The letter was begun on the seventeenth of October, and finished a few days later, and was as follows: —
'After the last news that I have sent you, dear sister, it will not be a surprise to you to learn that our watching is at an end. The brave heart ceased to beat at two of the clock on this seventeenth of October in the afternoon.
'It has been a wondrous scene for those who have been near at hand to see and hear all that has passed in the upper chamber of Madame Gruithuissens' house.
'I account it a privilege of which I am undeserving, that I was suffered, in ever so small a way, to do aught for his comfort by rendering help to Madame Gruithuissens in the making of messes to tempt the sick man to eat, and also by doing what lay in my power to console those who have been beside themselves with grief – his two brothers.
'What love they bore him! And how earnestly they desire to follow in his steps I cannot say.
'Mr Robert was knighted after the battle which has cost England so dear, and my uncle saith that when he went first to his brother's side with his honour fresh upon him, Sir Philip smiled brightly, and said playfully, —
'"Good Sir Robert, we must see to it that we treat you with due respect now," and then, turning to Mr Thomas, he said, "Nor shall your bravery be forgot, Thomas, as soon as I am at Court again. I will e'en commend my youngest brother to the Queen's Highness. So we will have three knights to bear our father's name."

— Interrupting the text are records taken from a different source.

UDP-N-acetylmuramoyl-pentapeptide biosynthesis I (meso-diaminopimelate containing) in an organism or community that the file does not name
Subsystem of metaCycRxns (SysBioChalmers/RAVEN), a genome-scale metabolic model of an organism or community that the file does not name. It holds 8 reactions.

- ATP + 2 D-Alanine -> ADP + Ala-Ala + H+ + Phosphate. D-AlanineD-Alanine ligase (ADP-forming) (EC 6.3.2.4), no gene assigned.
- ATP + Ala-Ala + UDP-N-acetylmuramoyl-L-alanyl-D-gamma-glutamyl-meso-2-6-diaminopimelate -> ADP + UDP-N-acetylmuramoyl-L-Ala-D-gamma-Glu-6-carboxy-L-Lys-(D-Ala)2 + H+ + Phosphate. UDP-N-acetylmuramoyl-L-alanyl-D-glutamyl-meso-2,6-diaminopimelate ligase (EC 6.3.2.10), no gene assigned.
- Phosphoenolpyruvate + UDP-N-acetylglucosamine -> Phosphate + UDP-N-acetylglucosamine enolpyruvate. Phosphoenolpyruvate:UDP-N-acetyl-D-glucosamine (EC 2.5.1.7), no gene assigned.
- NADPH + H+ + UDP-N-acetylglucosamine enolpyruvate -> NADP + UDP-MurNAc. UDP-N-acetylmuramate:NADP+ oxidoreductase (EC 1.3.1.98), no gene assigned.
- ATP + L-Alanine + UDP-MurNAc -> ADP + UDP-N-acetylmuramoyl-L-alanine + H+ + Phosphate. UDP-N-acetylmuramate:L-alanine ligase (ADP-forming) (EC 6.3.2.8), no gene assigned.
- ATP + UDP-N-acetylmuramoyl-L-alanine + D-Glutamate -> ADP + H+ + Phosphate + UDP-N-acetylmuramoyl-L-alanyl-D-glutamate. UDP-N-acetylmuramoyl-L-alanine:D-glutamate ligase(ADP-forming) (EC 6.3.2.9), no gene assigned.
- ATP + meso-2,6-Diaminopimelate + UDP-N-acetylmuramoyl-L-alanyl-D-glutamate -> ADP + H+ + Phosphate + UDP-N-acetylmuramoyl-L-alanyl-D-gamma-glutamyl-meso-2-6-diaminopimelate. UDP-N-acetylmuramoyl-L-alanyl-D-glutamate:meso-2,6- (EC 6.3.2.13), no gene assigned.
- L-Glutamate <-> D-Glutamate. L-Glutamate racemase (EC 5.1.1.3), no gene assigned.
Further reactions
* Ergosta-5,7,22,24(28)-tetraen-3beta-ol <=> Ergosterol. Ergosterol + NADP+ <=> Ergosta-5,7,22,24(28)-tetraen-3beta-ol + NADPH + H+ (R05641, EC 1.3.1.71). Catalysed by Delta24(24(1))-sterol reductase: CbuG_0804.
* 1,4-Dihydroxy-2-naphthoyl-CoA <=> 1,4-Dihydroxy-2-naphthoate. 1,4-Dihydroxy-2-naphthoyl-CoA + H2O <=> 1,4-Dihydroxy-2-naphthoate + CoA (R07262, EC 3.1.2.28). Catalysed by 1,4-dihydroxy-2-naphthoyl-CoA hydrolase: CbuG_1091.
* (S)-3-Methyl-2-oxopentanoic acid <=> L-Isoleucine. L-Isoleucine + 2-Oxoglutarate <=> (S)-3-Methyl-2-oxopentanoic acid + L-Glutamate (R02199, EC 2.6.1.42). Catalysed by branched-chain amino acid aminotransferase: CbuG_1593.
* 2-Phosphoglycolate <=> Glycolate. 2-Phosphoglycolate + H2O <=> Glycolate + Orthophosphate (R01334, EC 3.1.3.18). Catalysed by phosphoglycolate phosphatase: CbuG_0858.
* Glycine <=> L-Serine. 5,10-Methylenetetrahydrofolate + Glycine + H2O <=> Tetrahydrofolate + L-Serine (R00945, EC 2.1.2.1). Catalysed by glycine hydroxymethyltransferase: glyA (CbuG_0597).
* Glycine <=> Ammonia. Glycine + Tetrahydrofolate + NAD+ <=> 5,10-Methylenetetrahydrofolate + Ammonia + CO2 + NADH + H+ (R01221, EC 1.4.1.27). Catalysed by glycine cleavage system P protein (glycine dehydrogenase) subunit 1: gvcPA (CbuG_0096); glycine cleavage system P protein (glycine dehydrogenase) subunit 2: gvcPB (CbuG_0095); dihydrolipoyl dehydrogenase: lpdA (CbuG_1549); glycine cleavage system T protein (aminomethyltransferase): gvcT (CbuG_0098); glycine cleavage system H protein: gvcH (CbuG_0097).
* Demethylmenaquinol <=> Menaquinol. Demethylmenaquinol + S-Adenosyl-L-methionine <=> Menaquinol + S-Adenosyl-L-homocysteine (R09736, EC 2.1.1.163). Catalysed by demethylmenaquinone methyltransferase / 2-methoxy-6-polyprenyl-1,4-benzoquinol methylase: ubiE.
* D-Fructose 6-phosphate <=> D-Mannose 6-phosphate. D-Mannose 6-phosphate <=> D-Fructose 6-phosphate (R00772, EC 5.3.1.8). Catalysed by mannose-1-phosphate guanylyltransferase / mannose-6-phosphate isomerase: rfbA.2 (CbuG_1332).
* D-Mannose 6-phosphate <=> D-Mannose 1-phosphate (R01818, EC 5.4.2.8). Catalysed by phosphomannomutase / phosphoglucomutase: algC (CbuG_1711).
* D-Mannose 1-phosphate <=> GDP-mannose. GTP + D-Mannose 1-phosphate <=> Diphosphate + GDP-mannose (R00885, EC 2.7.7.13). Catalysed by mannose-1-phosphate guanylyltransferase / mannose-6-phosphate isomerase: rfbA.2.
* Uroporphyrinogen III <=> Precorrin 2. 2 S-Adenosyl-L-methionine + Uroporphyrinogen III <=> 2 S-Adenosyl-L-homocysteine + Precorrin 2 (R03194, EC 2.1.1.107). Catalysed by uroporphyrin-III C-methyltransferase: CbuG_2081.
* Anthraniloyl-CoA <=> 2-Methylquinolin-4-ol. Anthraniloyl-CoA + 2 Malonyl-CoA <=> 2-Methylquinolin-4-ol + 3 CO2 + 3 CoA (R12049, EC 2.3.1.-). Catalysed by acyl carrier protein: CbuG_0302, CbuG_1517, CbuG_1680.
* L-Methionine <=> S-Adenosyl-L-methionine. Orthophosphate + Diphosphate + S-Adenosyl-L-methionine <=> ATP + L-Methionine + H2O (R00177, EC 2.5.1.6). Catalysed by S-adenosylmethionine synthetase: metK (CbuG_2040).
* 1-(2-Carboxyphenylamino)-1-deoxy-D-ribulose 5-phosphate <=> Indoleglycerol phosphate. 1-(2-Carboxyphenylamino)-1-deoxy-D-ribulose 5-phosphate <=> Indoleglycerol phosphate + CO2 + H2O (R03508, EC 4.1.1.48). Catalysed by indole-3-glycerol phosphate synthase: trpC (CbuG_0854).
* D-Glucose 1-phosphate <=> dTDP-glucose. dTTP + D-Glucose 1-phosphate <=> Diphosphate + dTDP-glucose (R02328, EC 2.7.7.24). Catalysed by glucose-1-phosphate thymidylyltransferase: rfbA.1 (CbuG_0207).
* dTDP-4-oxo-6-deoxy-D-glucose <=> dTDP-4-dehydro-beta-L-rhamnose (R06514, EC 5.1.3.13). Catalysed by dTDP-4-dehydrorhamnose 3,5-epimerase: rfbC (CbuG_0211).
* Phenylpyruvate <=> L-Phenylalanine. L-Phenylalanine + 2-Oxoglutarate <=> Phenylpyruvate + L-Glutamate (R00694, EC 2.6.1.1). Catalysed by aspartate aminotransferase: aspC (CbuG_1477).
* O-Acetyl-L-serine + Hydrogen sulfide <=> L-Cysteine. O-Acetyl-L-serine + Hydrogen sulfide <=> L-Cysteine + Acetate (R00897, EC 2.5.1.47). Catalysed by cysteine synthase: CbuG_2033.
* L-Glutamate + L-Cysteine => gamma-L-Glutamyl-L-cysteine. ATP + L-Glutamate + L-Cysteine <=> ADP + Orthophosphate + gamma-L-Glutamyl-L-cysteine (R00894, EC 6.3.2.2). Catalysed by glutamate---cysteine ligase: gshA (CbuG_0249).
* trans,trans-Farnesyl diphosphate <=> di-trans,poly-cis-Undecaprenyl diphosphate. trans,trans-Farnesyl diphosphate + 8 Isopentenyl diphosphate <=> di-trans,poly-cis-Undecaprenyl diphosphate + 8 Diphosphate (R06447, EC 2.5.1.31). Catalysed by undecaprenyl diphosphate synthase: uppS (CbuG_0629).
* trans,trans-Farnesyl diphosphate <=> all-trans-Octaprenyl diphosphate. trans,trans-Farnesyl diphosphate + 5 Isopentenyl diphosphate <=> all-trans-Octaprenyl diphosphate + 5 Diphosphate (R09248, EC 2.5.1.90). Catalysed by octaprenyl-diphosphate synthase: ispB (CbuG_1627).
* Acyl-carrier protein + Malonyl-CoA <=> Malonyl-[acyl-carrier protein]. Malonyl-CoA + Acyl-carrier protein <=> CoA + Malonyl-[acyl-carrier protein] (R01626, EC 2.3.1.39). Catalysed by [acyl-carrier-protein] S-malonyltransferase: fabD (CbuG_1519).
* Acetyl-CoA <=> Malonyl-CoA. ATP + Acetyl-CoA + HCO3- <=> ADP + Orthophosphate + Malonyl-CoA (R00742, EC 6.4.1.2). Catalysed by acetyl-CoA carboxylase, biotin carboxylase subunit: accC (CbuG_0107); acetyl-CoA carboxylase carboxyl transferase subunit alpha: accA (CbuG_0499); acetyl-CoA carboxylase carboxyl transferase subunit beta: accD (CbuG_1109); acetyl-CoA carboxylase biotin carboxyl carrier protein: accB (CbuG_0106).
* Malonyl-CoA <=> Dodecanoyl-[acyl-carrier protein]. Malonyl-CoA + Acetyl-CoA <=> Dodecanoyl-[acyl-carrier protein] (R11671). Catalysed by 3-oxoacyl-[acyl-carrier protein] reductase: CbuG_1300, fabG (CbuG_1518); [acyl-carrier-protein] S-malonyltransferase: fabD.
* L-Aspartate <=> Oxaloacetate. L-Aspartate + 2-Oxoglutarate <=> Oxaloacetate + L-Glutamate (R00355, EC 2.6.1.1). Catalysed by aspartate aminotransferase: aspC.
* Oxaloacetate <=> Phosphoenolpyruvate. ATP + Oxaloacetate <=> ADP + Phosphoenolpyruvate + CO2 (R00341, EC 4.1.1.49). Catalysed by phosphoenolpyruvate carboxykinase (ATP): pckA (CbuG_2094).
* Pyruvate <=> Phosphoenolpyruvate. ATP + Pyruvate <=> ADP + Phosphoenolpyruvate (R00200, EC 2.7.1.40). Catalysed by pyruvate kinase: pyk (CbuG_0160).
* Pyruvate <=> Acetyl-CoA. Pyruvate + CoA + NAD+ <=> Acetyl-CoA + CO2 + NADH + H+ (R00209, EC 1.2.1.104). Catalysed by pyruvate dehydrogenase E1 component: aceE (CbuG_1551); dihydrolipoyl dehydrogenase: lpdA; pyruvate dehydrogenase E2 component (dihydrolipoyllysine-residue acetyltransferase): aceF (CbuG_1550).
* L-Tyrosine <=> 3-(4-Hydroxyphenyl)pyruvate. L-Tyrosine + 2-Oxoglutarate <=> 3-(4-Hydroxyphenyl)pyruvate + L-Glutamate (R00734, EC 2.6.1.1). Catalysed by aspartate aminotransferase: aspC.
* Dimethylallyl diphosphate <=> tRNA containing 6-isopentenyladenosine. Dimethylallyl diphosphate + tRNA adenine <=> Diphosphate + tRNA containing 6-isopentenyladenosine (R01122, EC 2.5.1.75). Catalysed by tRNA dimethylallyltransferase: miaA (CbuG_0921).
* Menaquinone <=> Menaquinol. Menaquinone + H+ + NADH <=> Menaquinol + NAD+ (R02964, EC 1.6.5.2). Catalysed by NAD(P)H dehydrogenase (quinone): wrbA (CbuG_0432).
* Phylloquinol <=> Phylloquinone. Phylloquinone + NADH + H+ <=> Phylloquinol + NAD+ (R03816, EC 1.6.5.2). Catalysed by NAD(P)H dehydrogenase (quinone): wrbA.
Pseudomonas_aeruginosa_F9670_SEED_model (liaochen1988/Source_code_for_Pseudomonas_Metabolomics_Paper): Lysine biosynthesis
Organism: Pseudomonas aeruginosa
8 reactions and 4 genes.
The model file names no subsystems; reactions are grouped by the subsystem or pathway that their identifiers have in BiGG, VMH, KEGG or MetaCyc.

- L-2-Amino-6-oxopimelate -> H2O + H+ + tetrahydrodipicolinate in the cytosol_0. rxn03012 (EC 3.5.99.-), encoded by unknown gene.
- CoA + N-Succinyl-L-2-amino-6-oxopimelate -> H2O + Succinyl-CoA + tetrahydrodipicolinate in the cytosol_0. Succinyl CoA 2 3 4 5 tetrahydropyridine 2 6 dicarboxylate N succinyltransferase (EC 2.3.1.117), encoded by fig|287.6615.peg.1363 or fig|287.6615.peg.1363.
- H2O + N-Succinyl-L-2,6-diaminopimelate <-> Succinate + LL-2,6-Diaminopimelate in the cytosol_0. N-Succinyl-LL-2,6-diaminoheptanedioate amidohydrolase (EC 3.5.1.18), encoded by fig|287.6615.peg.4285.
- LL-2,6-Diaminopimelate <-> meso-2,6-Diaminopimelate in the cytosol_0. LL-2,6-Diaminoheptanedioate 2-epimerase (EC 5.1.1.7), encoded by fig|287.6615.peg.6194.
- H+ + meso-2,6-Diaminopimelate <-> CO2 + L-Lysine in the cytosol_0. meso 2 6 diaminoheptanedioate carboxy lyase L lysine forming (EC 4.1.1.20), encoded by fig|287.6615.peg.6193.
- UDP-N-acetylmuramoyl-L-alanyl-D-glutamate + ATP + meso-2,6-Diaminopimelate -> H+ + UDP-N-acetylmuramoyl-L-alanyl-D-gamma-glutamyl-meso-2-6-diaminopimelate + Phosphate + ADP in the cytosol_0. UDP N acetylmuramoyl L alanyl D glutamate L meso 2 6 diaminoheptanedioate gamma ligase ADP forming (EC 6.3.2.13), encoded by unknown gene.
- UDP-N-acetylmuramoyl-L-alanyl-D-gamma-glutamyl-meso-2-6-diaminopimelate + Ala-Ala + ATP -> Phosphate + UDP-N-acetylmuramoyl-L-alanyl-D-glutamyl-6-carboxy-L-lysyl-D-alanyl- D-alanine + H+ + ADP in the cytosol_0. UDP N acetylmuramoyl L alanyl D glutamyl meso 2 6 diaminoheptanedioate D alanyl D alanine ligaseADP forming (EC 6.3.2.10, 6.3.2.15), encoded by unknown gene.
- L-Glutamate + 2-Oxoadipate -> L-2-Aminoadipate + 2-Oxoglutarate in the cytosol_0. L-2-Aminoadipate:2-oxoglutarate aminotransferase (EC 2.6.1.39), encoded by unknown gene.
Nucleotides and nucleic acids in Limosilactobacillus reuteri
Subsystem of Lreu_0531 (Lactobacillus_reuteri_MM41A_GEM), a genome-scale metabolic model of Limosilactobacillus reuteri. It holds 10 reactions and 8 genes.
The model file names no subsystems; reactions are grouped by the subsystem or pathway that their identifiers have in BiGG, VMH, KEGG or MetaCyc.

reaction | equation | compartment | EC | gene rule | PMID
ADADir: Deoxycytidine kinase | ATP + Deoxycytidine <=> ADP + DCMP + H+ | cytosol | 2.7.1.145, 2.7.1.213, 2.7.1.74 | (MBLCLPDI_01350) or (MBLCLPDI_01425) | -
DINSK: Deoxyinosine kinase | ATP + Deoxyinosine => ADP + DIMP | cytosol | - | MBLCLPDI_01655 or MBLCLPDI_01425 | -
NADK1: NAD kinase  GTP | GTP + NAD+ => GDP + H+ + NADP+ | cytosol | 2.7.1.23 | MBLCLPDI_00649 | -
NADK2: NAD kinase  dATP | DATP + NAD+ => DADP + H+ + NADP+ | cytosol | 2.7.1.23 | MBLCLPDI_00649 | -
NADK3: NAD kinase  dGTP | DGTP + NAD+ => DGDP + H+ + NADP+ | cytosol | 2.7.1.23 | MBLCLPDI_00649 | -
NADK4: NAD kinase  dCTP | DCTP + NAD+ => DCDP + H+ + NADP+ | cytosol | 2.7.1.23 | MBLCLPDI_00649 | -
NADK5: NAD kinase  dTTP | dTTP [default] + NAD+ [cytosol] => DTDP [cytosol] + H+ [cytosol] + NADP+ [cytosol] | several | 2.7.1.23 | MBLCLPDI_00649 | -
PRFGS_1: Phosphoribosylformylglycinamidine synthase | ATP + N2-Formyl-N1-(5-phospho-D-ribosyl)glycinamide + L-Glutamine + H2O => ADP + 2-(Formamido)-N1-(5-phospho-D-ribosyl)acetamidine + L-Glutamate + 2 H+ + Phosphate | cytosol | 6.3.5.3 | MBLCLPDI_00144 and MBLCLPDI_00145 and MBLCLPDI_00146 | -
PRAIS_1: Phosphoribosylaminoimidazole synthetase | ATP + 2-(Formamido)-N1-(5-phospho-D-ribosyl)acetamidine => ADP + 5-amino-1-(5-phospho-D-ribosyl)imidazole + H+ + Phosphate | cytosol | 6.3.3.1 | (MBLCLPDI_00148) or (MBLCLPDI_00148) | -
URIC: Uricase | 2 H2O + O2 + Urate => Allantoin + CO2 + Hydrogen peroxide | cytosol | 1.7.3.3 | - | -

'At this time Sir Philip believed he should live, and, indeed, so did most of those who from day to day watching his courage and never-failing patience; the surgeon saying those were so greatly in his favour to further his recovery. But from that morning when he himself discerned the signs of approaching death, he made himself ready for that great change. Nay, Lucy, methinks this readiness had been long before assured.
'My uncle returned again and again from the dying bed to weep, as he recounted to me and my boy the holy and beautiful words Sir Philip spake.
'Of himself, only humbly; of all he did and wrote, as nothing in God's sight. His prayers were such that my uncle has never heard the like, for they seemed to call down the presence of God in the very midst of them.
'He was troubled somewhat lest his mind should fail him through grievous wrack of pain of body, but that trouble was set at rest.
'To the very end his bright intelligence shone, even more and more, till, as we now believe, it is shining in the perfectness of the Kingdom of God.
'On Sunday evening last, he seemed to revive marvellously, and called for paper and pencil. Then, with a smile, he handed a note to his brother, Sir Robert, and bade him despatch it to Master John Wier, a famous physician at the Court of the Duke of Cleves.
'This note was wrote in Latin, and begged Master Wier to come, and come quick. But soon after he grew weaker, and my good uncle asking how he fared, he replied sorrowfully that he could not sleep, though he had besought God to grant him this boon. But when my uncle reminded him of One who, in unspeakable anguish, prayed, as it would seem to our poor blind eyes, in vain, for the bitter cup did not pass, said, —
'"Nevertheless, not as I will, but as Thou wilt!" he exclaimed.'
'"I am fully satisfied and resolved with this answer. No doubt it is even so."
'There were moments yet of sadness, and he reproached himself for cherishing vain hopes in sending for Master Wier, but my uncle comforted him so much that at length he pronounced these memorable words, "I would not change my joy for the empire of the world."
'I saw him from time to time as I brought to the chamber necessary things. Once or twice he waved his hand to me, and said, oh, words ne'er to be forgot, —
'"I rejoice you have your boy safe once more, Mistress Gifford. Be wary, and train him in the faith of God, and pray that he be kept from the trammels with which Papacy would enthral the soul."